Le mot bislama du jour est "olbaot", qui se prononce [olba͡ɔt], et qui vient de l’anglais "all about". Il se traduira de façon assez différente selon sa fonction grammaticale dans la phrase.

Il peut modifier un verbe, et fonctionner comme un adverbe de lieu, et signifie "un peu partout, n’importe où".

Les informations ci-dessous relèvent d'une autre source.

One subsystem of 2702.107 (emmamglass/Gardnerella_Pangenome), a genome-scale metabolic model of Gardnerella vaginalis: 7 reactions and 7 genes.
The model file names no subsystems; reactions are grouped by the subsystem or pathway that their identifiers have in BiGG, VMH, KEGG or MetaCyc.

1. 2-Dehydro-3-Deoxy-D-Pentonate Glycolaldehyde-Lyase (Pyruvate-Forming), EC 4.1.2.28
   2-Dehydro-3-deoxy-D-xylonate ⇌ Glycolaldehyde + Pyruvate  (cytosol)
   Genes: gvg:HMPREF0421_20691 or est:DN752_12410

2. ATP:D-ribulose 5-phosphotransferase, EC 2.7.1.16
   alpha-D-Ribulose + ATP ⇌ ADP + H+ + D-Ribulose5-phosphate  (cytosol)
   Genes: lpl:lp_3556

3. GALU, EC 2.7.7.9
   UTP + Glucose-1-phosphate ⇌ PPi + UDP-glucose  (cytosol)
   Genes: gvh:HMPREF9231_0746

4. Xylulokinase, EC 2.7.1.17
   D-Lyxulose + ATP ⇌ ADP + H+ + D-Xylulose5-phosphate  (cytosol)
   Genes: gvg:HMPREF0421_21244

5. L-ribulose-5-phosphate 4-epimerase, EC 5.1.3.4
   L-ribulose-5-phosphate ⇌ D-Xylulose5-phosphate  (cytosol)
   Genes: gvg:HMPREF0421_20373

6. L-Arabinose aldose-ketose-isomerase, EC 5.3.1.4
   alpha-L-Arabinose ⇌ L-Ribulose  (cytosol)
   Genes: gvg:HMPREF0421_20374

7. ATP:L-ribulose 5-phosphotransferase, EC 2.7.1.16
   L-Ribulose + ATP ⇌ L-ribulose-5-phosphate + ADP + H+  (cytosol)
   Genes: lpl:lp_3556

Genes: gvg:HMPREF0421_20691, est:DN752_12410, lpl:lp_3556, gvg:HMPREF0421_20373, gvh:HMPREF9231_0746, gvg:HMPREF0421_21244, gvg:HMPREF0421_20374

Subsystem: Pentose and glucuronate interconversions
Transport in Faucicola osloensis
Subsystem of 34062.3 (emmamglass/ProbioticsAndWomensHealth), a genome-scale metabolic model of Faucicola osloensis. It holds 39 reactions.
The model file names no subsystems; reactions are grouped by the subsystem or pathway that their identifiers have in BiGG, VMH, KEGG or MetaCyc.

reaction | equation | compartment | EC | gene rule | PMID
COG3601_c: Pyridoxine active transporter | Pyridoxol [extracellular] + H2O [cytosol] + ATP [cytosol] -> ADP [cytosol] + Phosphate [cytosol] + H+ [cytosol] + Pyridoxol [cytosol] | several | - | - | -
rxn05223_c: Biotin ABC transporter | BIOT [extracellular] + H2O [extracellular] + ATP [cytosol] -> ADP [cytosol] + Phosphate [cytosol] + H+ [cytosol] + BIOT [cytosol] | several | - | - | -
rxn30509_c: Oxaloacetate Decarboxylase (na pump) | Oxaloacetate [extracellular] + H+ [extracellular] + 2 Na+ [extracellular] <-> 2 Na+ [cytosol] + CO2 [cytosol] + Pyruvate [cytosol] | several | - | - | -
rxn34088_c: JM_Cre_733 | Citrate [extracellular] + Oxaloacetate [extracellular] + H+ [extracellular] <-> Oxaloacetate [cytosol] + H+ [cytosol] + Citrate [cytosol] | several | - | - | -
rxn30503_c: Nitrite reductase (Menaquinol-8) | Nitrite [extracellular] + 3 Menaquinol 8 [extracellular] + H+ [extracellular] -> 3 Menaquinone 8 [cytosol] + 2 H2O [cytosol] + NH3 [cytosol] | several | - | - | -
rxn30531_c: Trithionate Reductase | Trithionate [extracellular] + Menaquinol 8 [extracellular] <-> Sulfite [cytosol] + H2S2O3 [cytosol] + Menaquinone 8 [cytosol] | several | - | - | -
rxn31584_c: Light_rxn_1 | 2 NADPH [cytosol] + O2 [cytosol] + 14 H+ [cytosol] -> 2 H2O [extracellular] + 2 NADP [cytosol] + 12 H+ [extracellular] | several | - | - | -
rxn44825_c: Cotransport of L-histidine and H+ | 2 L-Histidine [extracellular] + 2 H+ [extracellular] <-> 2 H+ [cytosol] + 2 L-Histidine [cytosol] | several | - | - | -
rxn40745_c: Cotransport of L-phenylalanine and H+ | 2 L-Phenylalanine [extracellular] + 2 H+ [extracellular] <-> 2 L-Phenylalanine [cytosol] + 2 H+ [cytosol] | several | - | - | -
rxn08160_c: L-asparagine transport via ABC system (periplasm) | H2O [extracellular] + ATP [cytosol] + L-Asparagine [extracellular] -> ADP [cytosol] + Phosphate [cytosol] + H+ [cytosol] + L-Asparagine [cytosol] | several | 3.6.3.21 | - | -
rxn47471_c: Cotransport of L-methionine and H+ | 2 L-Methionine [extracellular] + 2 H+ [extracellular] <-> 2 L-Methionine [cytosol] + 2 H+ [cytosol] | several | - | - | -
rxn08241_c: cobalt (Co+2) transport via diffusion (extracellular to periplasm) | Co2+ [extracellular] <-> Co2+ [cytosol] | several | - | - | -
rxn29888_c: Folate Transport (Plasma Membrane) | Folate [extracellular] <-> Folate [cytosol] | several | - | - | -
rxn08924_c: Mg2+-Importing Atpase | Mg [extracellular] + H2O [extracellular] + ATP [cytosol] -> ADP [cytosol] + Phosphate [cytosol] + H+ [cytosol] + Mg [cytosol] | several | 3.6.3.2, 7.2.2.m | - | -
rxn31585_c: Light_rxn_2 | 3 Phosphate [extracellular] + 3 ADP [cytosol] + 14 H+ [extracellular] <-> 3 H2O [cytosol] + 3 ATP [cytosol] + 11 H+ [cytosol] | several | - | - | -
rxn46214_c: Cotransport of L-leucine and H+ | 2 L-Leucine [extracellular] + 2 H+ [extracellular] <-> 2 H+ [cytosol] + 2 L-Leucine [cytosol] | several | - | - | -
rxn08233_c: Chloride/Proton Antiport | 2 Cl- [extracellular] + H+ [extracellular] <-> H+ [cytosol] + 2 Cl- [cytosol] | several | - | - | -
rxn18579_c: ATP phosphohydrolase (polar-amino-acid-importing) | L-Tyrosine [extracellular] + H2O [extracellular] + ATP [cytosol] -> ADP [cytosol] + Phosphate [cytosol] + H+ [cytosol] + L-Tyrosine [cytosol] | several | 3.6.3.21 | - | -
rxn10867_c: Nicotinamide Transport | Nicotinamide [extracellular] <-> Nicotinamide [cytosol] | several | - | - | -
rxn18585_c: Nonpolar-Amino-Acid-Transporting Atpase | H2O [extracellular] + ATP [cytosol] + L-Tryptophan [extracellular] -> ADP [cytosol] + Phosphate [cytosol] + L-Tryptophan [cytosol] + H+ [cytosol] | several | 3.6.3.22 | - | -
rxn05149_c: Abc-Type Manganese Permease Complex | Mn2+ [extracellular] + H2O [extracellular] + ATP [cytosol] <-> Mn2+ [cytosol] + ADP [cytosol] + Phosphate [cytosol] + H+ [cytosol] | several | 3.6.3.35, 3.A.1.15.-, 7.2.2.c | - | -
rxn09122_c: phosphate transport via ABC system (uptake, periplasm) | H2O [extracellular] + ATP [cytosol] + Phosphate [extracellular] -> ADP [cytosol] + 2 Phosphate [cytosol] + H+ [cytosol] | several | 3.6.3.27, 3.A.1.7.-, 7.3.2.1 | - | -
rxn05513_c: calcium efflux  via ABC system | H2O [extracellular] + ATP [cytosol] + Ca2+ [extracellular] <-> Ca2+ [cytosol] + ADP [cytosol] + Phosphate [cytosol] + H+ [cytosol] | several | 3.6.3.-, 3.6.3.8, 7.2.2.h | - | -
rxn08069_c: adenosine transport via diffusion (extracellular to periplasm) | Adenosine [extracellular] <-> Adenosine [cytosol] | several | - | - | -
rxn05224_c: Riboflavin permease | Riboflavin [extracellular] <-> Riboflavin [cytosol] | several | - | - | -
rxn05177_c: Thiamine Transport Via Abc System | Thiamin [extracellular] + H2O [extracellular] + ATP [cytosol] -> ADP [cytosol] + Phosphate [cytosol] + H+ [cytosol] + Thiamin [cytosol] | several | 7.6.2.p | - | -
rxn29082_c: TRANS-RXN-227.cm | Citrulline [extracellular] <-> Citrulline [cytosol] | several | - | - | -
rxn05168_c: Nonpolar-Amino-Acid-Transporting Atpase | L-Valine [extracellular] + H2O [extracellular] + ATP [cytosol] -> ADP [cytosol] + Phosphate [cytosol] + H+ [cytosol] + L-Valine [cytosol] | several | 3.6.3.22 | - | -
rxn05165_c: Nonpolar-Amino-Acid-Transporting Atpase | L-Proline [extracellular] + H2O [extracellular] + ATP [cytosol] -> ADP [cytosol] + Phosphate [cytosol] + H+ [cytosol] + L-Proline [cytosol] | several | 3.6.3.22 | - | -
rxn05241_c: L-Isoleucine Transport In Via Sodium Symport | L-Isoleucine [extracellular] + Na+ [extracellular] <-> L-Isoleucine [cytosol] + Na+ [cytosol] | several | - | - | -
rxn09307_c: L-threonine transport via diffusion (extracellular to periplasm) | L-Threonine [extracellular] <-> L-Threonine [cytosol] | several | - | - | -
rxn09865_c: aspartate-glutamate peroxisomal shuttle | L-Glutamate [extracellular] + L-Aspartate [extracellular] <-> L-Glutamate [cytosol] + L-Aspartate [cytosol] | several | - | - | -
rxn08856_c: L-lysine transport via diffusion (extracellular to periplasm) | L-Lysine [extracellular] <-> L-Lysine [cytosol] | several | - | - | -
rxn27379_c: sodium independent glutamine/arginine exchange | L-Arginine [extracellular] + L-Glutamine [extracellular] <-> L-Arginine [cytosol] + L-Glutamine [cytosol] | several | - | - | -
rxn42988_c: Cotransport of L-serine and H+ | 2 L-Serine [extracellular] + 2 H+ [extracellular] <-> 2 L-Serine [cytosol] + 2 H+ [cytosol] | several | - | - | -
rxn47074_c: Cotransport of L-cysteine and H+ | 2 H+ [extracellular] + 2 L-Cysteine [extracellular] <-> 2 H+ [cytosol] + 2 L-Cysteine [cytosol] | several | - | - | -
rxn42058_c: Cotransport of L-glycine and H+ | 2 Glycine [extracellular] + 2 H+ [extracellular] <-> 2 Glycine [cytosol] + 2 H+ [cytosol] | several | - | - | -
rxn05226_c: D-Glucose Transport Via Pep:Pyr Pts | D-Glucose [extracellular] + Phosphoenolpyruvate [cytosol] -> Pyruvate [cytosol] + D-glucose-6-phosphate [cytosol] | several | - | - | -
rxn47859_c: Cotransport of L-alanine and H+ | 2 L-Alanine [extracellular] + 2 H+ [extracellular] <-> 2 L-Alanine [cytosol] + 2 H+ [cytosol] | several | - | - | -
Methane metabolism in Hymenobacter swuensis DY53
Subsystem of KBase model GCF_000576555.1, a genome-scale metabolic model of Hymenobacter swuensis DY53. It holds 4 reactions and 5 genes.
The model file names no subsystems; reactions are grouped by the subsystem or pathway that their identifiers have in BiGG, VMH, KEGG or MetaCyc.

- Phosphoenolpyruvate + Sulfite -> (2R)-Phosphosulfolactate in the cytosol. (2R)-O-phospho-3-sulfolactate sulfo-lyase (EC 4.4.1.19), encoded by HSW_RS19145.
- ATP + D-fructose-6-phosphate <-> ADP + H+ + D-fructose-1,6-bisphosphate in the cytosol. ATP:D-fructose-6-phosphate 1-phosphotransferase (EC 2.7.1.11), encoded by HSW_RS09560.
- H2O + D-fructose-1,6-bisphosphate -> Phosphate + D-fructose-6-phosphate in the cytosol. D-Fructose-1,6-bisphosphate 1-phosphohydrolase (EC 3.1.3.11), encoded by HSW_RS08980 and HSW_RS13550.
- D-fructose-1,6-bisphosphate <-> Glycerone-phosphate + Glyceraldehyde3-phosphate in the cytosol. D-fructose-1,6-bisphosphate D-glyceraldehyde-3-phosphate-lyase (glycerone-phosphate-forming) (EC 4.1.2.13), encoded by HSW_RS05100.
The Consensus Genome-Scale Metabolic Model of Kluyveromyces marxianus (LabFisUFV/KmarxianusEthanol): Sphingolipid metabolism
Organism: Kluyveromyces marxianus
29 reactions and 18 genes.

1. Palmitoyl-CoA:L-serine C-palmitoyltransferase (decarboxylating) (r_0393_EXP_1), EC 2.3.1.50
   L-serine + palmitoyl-CoA + 18.7291 prot_W0T3Y7 => CO2 + CoA + 3-ketosphinganine  (cytoplasm)
   Genes: LCB1

2. Sphinganine:NADP+ 3-oxidoreductase (r_0398), EC 1.1.1.102
   H+ + NADPH + 3-ketosphinganine + 36.0326 prot_W0TAR2 => NADP(+) + sphinganine  (cytoplasm)
   Genes: TSC10

3. ATP:sphinganine 1-phosphotransferase (r_0397), EC 2.7.1.91
   ATP + sphinganine + 7.75101 prot_W0TAZ9 => ADP + H+ + sphinganine 1-phosphate  (cytoplasm)
   Genes: LCB5

4. 3-sn-phosphatidate phosphohydrolase (r_0404_EXP_1), EC 3.1.3.4, 3.1.3.-
   H2O + sphinganine 1-phosphate + 43.7766 prot_W0T7V9 => phosphate + sphinganine  (cytoplasm)
   Genes: DPP1

5. acyl-CoA:sphingosine N-acyltransferase (r_0402_EXP_1), EC 2.3.1.24
   acyl-CoA + sphinganine + 4.60536 prot_W0T8J8 => CoA + dihydroceramide  (cytoplasm)
   Genes: LAG1

6. N-acylsphingosine amidohydrolase (r_0403), EC 3.5.1.23
   H2O + dihydroceramide + 6.09913 prot_W0T8J6 => fatty acid + sphinganine  (cytoplasm)
   Genes: YDC1

7. acyl-CoA:sphingosine N-acyltransferase (r_0402_EXP_2), EC 2.3.1.24
   acyl-CoA + sphinganine + 5.73071 prot_W0TJV1 => CoA + dihydroceramide  (cytoplasm)
   Genes: lag1

8. Dihydroceramide, NADPH: oxygen oxidoreductase (4-hydroxylating) (r_0408)
   H+ + NADPH + oxygen + dihydroceramide + 4.86533 prot_W0T8H6 => H2O + NADP(+) + phytoceramide  (cytoplasm)
   Genes: SUR2

9. Phytoceramide amidohydrolase (r_0409), EC 3.5.1.23
   H2O + phytoceramide + 1.70789 prot_W0T8J6 => fatty acid + phytosphingosine  (cytoplasm)
   Genes: YDC1

10. Sphinganine, NADPH: oxygen oxidoreductase (4-hydroxylating) (r_0407)
   H+ + NADPH + oxygen + sphinganine + 4.98049 prot_W0T8H6 => H2O + NADP(+) + phytosphingosine  (cytoplasm)
   Genes: SUR2

11. 3-sn-phosphatidate phosphohydrolase (r_0404_EXP_2), EC 3.1.3.4, 3.1.3.-
   H2O + sphinganine 1-phosphate + 0.832709 prot_W0T793 => phosphate + sphinganine  (cytoplasm)
   Genes: LCB3

12. 3-sn-phosphatidate phosphohydrolase (r_0404_EXP_3), EC 3.1.3.4, 3.1.3.-
   H2O + sphinganine 1-phosphate + 0.665607 prot_W0T2R0 => phosphate + sphinganine  (cytoplasm)
   Genes: LPP1

13. 3-sn-phosphatidate phosphohydrolase (r_0404_EXP_4), EC 3.1.3.4, 3.1.3.-
   H2O + sphinganine 1-phosphate + 1.12554 prot_W0T686 => phosphate + sphinganine  (cytoplasm)
   Genes: PAH1

14. Palmitoyl-CoA:L-serine C-palmitoyltransferase (decarboxylating) (r_0393_EXP_2), EC 2.3.1.50
   L-serine + palmitoyl-CoA + 2.07256 prot_W0T5Y3 => CO2 + CoA + 3-ketosphinganine  (cytoplasm)
   Genes: LCB2

15. beta-D-Galactosyl-1,4-beta-D-glucosylceramide galactohydrolase (r_0399), EC 3.2.1.23
   H2O + beta-D-galactosyl-(1->4)-beta-D-glucosyl-(1<->1)-ceramide + 5.45665 prot_W0TB61 => D-galactose + beta-D-glucosyl-(1<->1)-ceramide  (cytoplasm)
   Genes: LAC4

16. Sulfatide sulfohydrolase; (r_0400_EXP_1), EC 3.1.6.1, 3.1.6.8
   H2O + sulfatide + 2.99854 prot_W0TCF7 => H+ + sulphate + galactosylceramide  (cytoplasm)
   Genes: KLMA_60006

17. Sulfatide sulfohydrolase; (r_0400_EXP_2), EC 3.1.6.1, 3.1.6.8
   H2O + sulfatide + 2.92415 prot_W0TI47 => H+ + sulphate + galactosylceramide  (cytoplasm)
   Genes: KLMA_80180

18. 3-sn-phosphatidate phosphohydrolase (r_0406_EXP_1), EC 3.1.3.4, 3.1.3.-
   H2O + ceramide 1-phosphate + 48.1363 prot_W0T7V9 => phosphate + N-acylsphingosine  (cytoplasm)
   Genes: DPP1

19. N-Acylsphingosine amidohydrolase (r_0394), EC 3.5.1.23
   H2O + N-acylsphingosine + 5.61683 prot_W0T8J6 => fatty acid + sphingosine  (cytoplasm)
   Genes: YDC1

20. ATP:sphingosine 1-phosphotransferase; (r_0396), EC 2.7.1.91
   ATP + sphingosine + 7.4862 prot_W0TAZ9 => ADP + H+ + sphingosine 1-phosphate  (cytoplasm)
   Genes: LCB5

21. sphingosine-1-phosphate palmitaldehyde-lyase (phosphoethanolamine-forming) (r_0401), EC 4.1.2.27, 4.1.2.-
   H+ + sphingosine 1-phosphate + 0.780132 prot_W0TA77 => O-phosphoethanolamine + hexadecenal  (cytoplasm)
   Genes: DPL1

22. 3-sn-phosphatidate phosphohydrolase (r_0405_EXP_1), EC 3.1.3.4, 3.1.3.-
   H2O + sphingosine 1-phosphate + 37.6282 prot_W0T7V9 => phosphate + sphingosine  (cytoplasm)
   Genes: DPP1

23. 3-sn-phosphatidate phosphohydrolase (r_0405_EXP_2), EC 3.1.3.4, 3.1.3.-
   H2O + sphingosine 1-phosphate + 0.669302 prot_W0T2R0 => phosphate + sphingosine  (cytoplasm)
   Genes: LPP1

24. 3-sn-phosphatidate phosphohydrolase (r_0405_EXP_3), EC 3.1.3.4, 3.1.3.-
   H2O + sphingosine 1-phosphate + 0.84082 prot_W0T686 => phosphate + sphingosine  (cytoplasm)
   Genes: PAH1

25. UDP-glucose:N-acylsphingosine D-glucosyltransferase (r_0395), EC 2.4.1.80
   UDP-D-glucose + N-acylsphingosine + 0.374064 prot_W0T7M6 => H+ + UDP + beta-D-glucosyl-(1<->1)-ceramide  (cytoplasm)
   Genes: ugcgb

26. 3-sn-phosphatidate phosphohydrolase (r_0406_EXP_2), EC 3.1.3.4, 3.1.3.-
   H2O + ceramide 1-phosphate + 0.780174 prot_W0T2R0 => phosphate + N-acylsphingosine  (cytoplasm)
   Genes: LPP1

27. 3-sn-phosphatidate phosphohydrolase (r_0406_EXP_3), EC 3.1.3.4, 3.1.3.-
   H2O + ceramide 1-phosphate + 1.6127 prot_W0T686 => phosphate + N-acylsphingosine  (cytoplasm)
   Genes: PAH1

28. dihydroceramide[m]+2 ferrocytochrome b5[m]+2 H+[m]+oxygen[m]<=>2 ferricytochrome b5[m]+2 H2O[m]+N-acylsphingosine[m] (r_0392), EC 1.14.-.-
   2 H+ [mitochondrion] + oxygen [mitochondrion] + 2 ferrocytochrome b5 [mitochondrion] + dihydroceramide [mitochondrion] + 3.83912 prot_W0T9N4 [cytoplasm] => 2 H2O [mitochondrion] + N-acylsphingosine [mitochondrion] + 2 ferricytochrome b5 [mitochondrion]
   Genes: dsd1

29. dihydroceramide[m]+2 ferrocytochrome b5[m]+2 H+[m]+oxygen[m]<=>2 ferricytochrome b5[m]+2 H2O[m]+N-acylsphingosine[m] (reversible) (r_0392_REV), EC 1.14.-.-
   2 H2O [mitochondrion] + N-acylsphingosine [mitochondrion] + 2 ferricytochrome b5 [mitochondrion] + 3.3808 prot_W0T9N4 [cytoplasm] => 2 H+ [mitochondrion] + oxygen [mitochondrion] + 2 ferrocytochrome b5 [mitochondrion] + dihydroceramide [mitochondrion]
   Genes: dsd1

Genes: dsd1, LCB1, LCB2, YDC1, ugcgb, LCB5, TSC10, LAC4, KLMA_60006, KLMA_80180, DPL1, LAG1, lag1, DPP1, LCB3, LPP1, PAH1, SUR2
# Butanoate metabolism - Campylobacter jejuni subsp. jejuni IA3902
KEGG pathway cji00650
Organism: Campylobacter jejuni subsp. jejuni IA3902 (Prokaryotes > Bacteria > Campylobacterota > Campylobacter)
Class: Metabolism > Carbohydrate metabolism

Reactions:
Succinate <=> Fumarate. Quinone + Succinate <=> Hydroquinone + Fumarate (R02164, EC 1.3.5.1). Catalysed by succinate dehydrogenase flavoprotein subunit: frdA (CJSA_0382); succinate dehydrogenase iron-sulfur subunit: sdhB (CJSA_0410); succinate dehydrogenase cytochrome b subunit: sdhB (CJSA_0411); succinate dehydrogenase iron-sulfur subunit: frdB (CJSA_0383); succinate dehydrogenase subunit C: frdC (CJSA_0381).
Pyruvate => (S)-2-Acetolactate. (S)-2-Acetolactate + CO2 <=> 2 Pyruvate (R00226, EC 2.2.1.6). Catalysed by acetolactate synthase I/II/III large subunit: ilvB (CJSA_0542); acetolactate synthase I/III small subunit: ilvH (CJSA_0543).
Pyruvate => Acetyl-CoA. 2 Reduced ferredoxin + Acetyl-CoA + CO2 + 2 H+ <=> 2 Oxidized ferredoxin + Pyruvate + CoA (R01196, EC 1.2.7.1, 1.2.7.11). Catalysed by 2-oxoglutarate/2-oxoacid ferredoxin oxidoreductase subunit alpha: oorA (CJSA_0503); 2-oxoglutarate/2-oxoacid ferredoxin oxidoreductase subunit beta: oorB (CJSA_0504); pyruvate-ferredoxin/flavodoxin oxidoreductase: CJSA_1399.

"Flaoa ia i gat olbaot long bus" (exemple tiré du dico de Crowley, édition de 2003)
("Cette fleur, il y en a partout dans le bush")

#ToktokBlongTede

2023-09-18

Dans le système phonologique de beaucoup de ni-Vanuatu, les sons [p], [v], et [f] pointent donc vers la même "case", si vous voulez. Et ça se retrouve en bislama. C’est pas juste que les [v/f] passent à [p]. Il y a juste une confusion globale. Ce sont trois prononciations d’un même phonème. Le mot tuyau, qui vient de l’anglais « pipe » est parfois prononcé [paep] mais aussi [paef], voire [faef].
Et du coup, ben, pareil pour le f de « soft », qui est passé tranquillement à [p]

#ToktokBlongTede

2023-09-18

Ds ces langues, le [p] et le [f] /le [v] sont souvent des réalisations phonétiques d’un même phonème. En particulier, les v/f qui se retrouvent en fin de mot sont prononcés [p] dans bcp de langues. C’est ce qui se passe pour le mot "mwerlap" : "lap" vient étymologiquement d’une forme *lava ("grand"), qu’on retrouve telle quelle dans le nom de l’île où est parlée cette langue : Mere Lava. En mwerlap, le [a] final de « lava » est tombé et le [v] devenu final est passé à [p].